Nuri, que tenía 29 años y estaba embarazada de dos meses, había sido Reina Nacional de la Vendimia en 2005 y es recordada como una de las soberanas más queridas de la historia. La muerte conmocionó a Pareditas y a todo Mendoza.
“Creo que nunca había llorado hasta que murió ella. No sé cómo hago para seguir adelante, pero la vida continúa y el mundo sigue andando. Esto no me pasó solo a mí, sino a mucha gente. El trabajo entretiene, pero el dolor se siente profundo y nunca se va. La angustia, la desesperación siguen latentes y hubiese dado lo que sea para que no sucediera”, reflexiona.
El año pasado, Aldo tuvo otra alerta que lo obligó a modificar sus prioridades: sufrió un infarto y debió ser sometido a un bypass.
“Ya no le doy importancia a cosas superfluas. Las preocupaciones se calmaron”, confiesa este italiano duro como el roble que lleva más de 60 años como proveedor de marcas relevantes de hierbas y aromáticas como La Virginia, Menoyo o Alicante, entre otras.

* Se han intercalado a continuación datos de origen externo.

# MAFK
Organism: Homo sapiens
Identifier: O60675
Protein name: Transcription factor MafK

Regulation collected from pathway and interaction resources:
1. BACH1 (Transcription regulator protein BACH1) activates MAFK [HINT, HPRD, SIGNOR; PMID 19011633, 26496610, 33961781, 8887638]
2. HDAC1 (Histone deacetylase 1) inhibits MAFK [NRF2ome; PMID 18241676]
3. HDAC3 (Histone deacetylase 3) inhibits MAFK [NRF2ome, SPIKE; PMID 18241676]
4. HOXD12 (Homeobox protein Hox-D12) inhibits MAFK [SIGNOR; PMID 11036080]
5. PRRX1 (Paired mesoderm homeobox protein 1) inhibits MAFK [SIGNOR; PMID 11036080]
6. FOXP3 (Forkhead box protein P3) regulates transcription of MAFK [HTRIdb; PMID 20554955]
7. Transcription factors without a cited paper, each induces transcription of MAFK: GATA1, GATA4, GATA6 [TFactS]; GATA2 [PAZAR, TFactS, DoRothEA confidence D]
8. Binding partners, no direction known: BACH2 [HINT, HPRD, HuRI, IntAct; PMID 33961781, 8887638, 32296183]; NFE2 [HINT, HPRD; PMID 8355703, 9150357]; NFE2L2 [BioGRID, HINT, HPRD, HuRI, IntAct, Lit-BM-17, SPIKE; PMID 10747902, 32911434, 33961781, 11013233, 9150357, 21988832, 32296183, 23737527]; NFE2L3 [BioGRID, HINT, HPRD; PMID 10037736, 33961781]

Intercellular roles and location: intracellular
KRE9 (SGD:S000003710)
GO-CAM causal activity model. Organism: Saccharomyces cerevisiae S288C.

Annotated activities:
- KRE9 acts in (1->6)-beta-D-glucan metabolic process [PMID 8413233]
- KRE9 has no recorded molecular function [GO_REF:0000015]
- KRE9 acts in fungal-type cell wall organization [PMID 8413233]
Other statements:
- KRE9 (located in extracellular region) [PMID 8413233]
- KRE9 (located in fungal-type vacuole) [PMID 26928762]
102. Formate-tetrahydrofolate ligase (FTHFLi), EC 6.3.4.3
   ATP + Formate + 5,6,7,8-Tetrahydrofolate <-> 10-Formyltetrahydrofolate + ADP + Phosphate  (cytosol)
   Genes: SK141_RS03950

103. Methenyltetrahydrofolate cyclohydrolase (MTHFC), EC 1.5.1.15, 3.5.4.9
   H2O + 5,10-Methenyltetrahydrofolate <-> 10-Formyltetrahydrofolate + H+  (cytosol)
   Genes: SK141_RS02345

104. Phosphoribosylglycinamide formyltransferase (GARFT), EC 2.1.2.2
   10-Formyltetrahydrofolate + N1-(5-Phospho-D-ribosyl)glycinamide <-> N2-Formyl-N1-(5-phospho-D-ribosyl)glycinamide + H+ + 5,6,7,8-Tetrahydrofolate  (cytosol)
   Genes: SK141_RS00230

105. Phosphoribosylformylglycinamidine synthase (PRFGS), EC 6.3.5.3
   ATP + N2-Formyl-N1-(5-phospho-D-ribosyl)glycinamide + L-Glutamine + H2O -> ADP + 2-(Formamido)-N1-(5-phospho-D-ribosyl)acetamidine + L-Glutamate + H+ + Phosphate  (cytosol)
   Genes: SK141_RS00215

106. Phosphoribosylaminoimidazole synthase (PRAIS), EC 6.3.3.1
   ATP + 2-(Formamido)-N1-(5-phospho-D-ribosyl)acetamidine -> ADP + 5-amino-1-(5-phospho-D-ribosyl)imidazole + 2 H+ + Phosphate  (cytosol)
   Genes: SK141_RS00225

107. Phosphoribosylaminoimidazole carboxylase (AIRCr), EC 4.1.1.21
   5-amino-1-(5-phospho-D-ribosyl)imidazole + CO2 -> 5-amino-1-(5-phospho-D-ribosyl)imidazole-4-carboxylate + H+  (cytosol)
   Genes: SK141_RS00250 and SK141_RS00255

108. Phosphoribosylaminoimidazolesuccinocarboxamide synthase (PRASCSi), EC 6.3.2.6
   5-amino-1-(5-phospho-D-ribosyl)imidazole-4-carboxylate + L-Aspartate + ATP <-> (S)-2-[5-Amino-1-(5-phospho-D-ribosyl)imidazole-4-carboxamido]succinate + ADP + H+ + Phosphate  (cytosol)
   Genes: SK141_RS00210

109. Adenylosuccinate lyase (ADSL2r), EC 4.3.2.2
   (S)-2-[5-Amino-1-(5-phospho-D-ribosyl)imidazole-4-carboxamido]succinate <-> 5-Amino-1-(5-Phospho-D-ribosyl)imidazole-4-carboxamide + Fumarate  (cytosol)
   Genes: SK141_RS00265

110. Phosphoribosylaminoimidazolecarboxamide formyltransferase (AICART), EC 2.1.2.3
   10-Formyltetrahydrofolate + 5-Amino-1-(5-Phospho-D-ribosyl)imidazole-4-carboxamide <-> 5-Formamido-1-(5-phospho-D-ribosyl)imidazole-4-carboxamide + 5,6,7,8-Tetrahydrofolate  (cytosol)
   Genes: SK141_RS00240

111. IMP cyclohydrolase (IMPC), EC 2.1.2.3, 3.5.4.10
   H2O + IMP <-> 5-Formamido-1-(5-phospho-D-ribosyl)imidazole-4-carboxamide  (cytosol)
   Genes: SK141_RS00240

112. Methionine synthase (METS), EC 2.1.1.13
   5-Methyltetrahydrofolate + L-Homocysteine <-> L-Methionine + 5,6,7,8-Tetrahydrofolate + H+  (cytosol)
   Genes: SK141_RS07505

113. Methionine adenosyltransferase (METAT), EC 2.5.1.6
   ATP + H2O + L-Methionine -> S-Adenosyl-L-methionine + Phosphate + Diphosphate  (cytosol)
   Genes: SK141_RS02305

114. DNA (cytosine-5-)-methyltransferase (DNAMTn2r), EC 2.1.1.37
   S-Adenosyl-L-methionine + DNA -> S-Adenosyl-L-homocysteine + DNA 5-methylcytosine + H+  (cytosol)
   Genes: SK141_RS02770

115. S-adenosylhomocysteine nucleosidase (AHCYSNS), EC 3.2.2.9
   S-Adenosyl-L-homocysteine + H2O -> Adenine + S-Ribosyl-L-homocysteine  (cytosol)
   Genes: SK141_RS04800

116. Purine-nucleoside phosphorylase (Adenosine) (PUNP1), EC 2.4.2.1
   Adenosine + Phosphate <-> Adenine + Alpha-D-Ribose 1-phosphate  (cytosol)
   Genes: SK141_RS05185 or SK141_RS05190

-¿Cuál es su fórmula del éxito en el trabajo?
-La perseverancia. El levantarse al caer y seguir adelante. También el ahorro, por supuesto. Hoy estoy tranquilo porque les dejo a mis hijos una empresa que funciona y en la que ellos ya trabajan desde hace años. Empecé de a poco, paso a paso, sin que nadie me regalara nada. Por mis orígenes me considero humilde, no sé si merecía tanto, aunque en el fondo uno conserva el “enanito del ego” que a veces viene a golpear el pecho.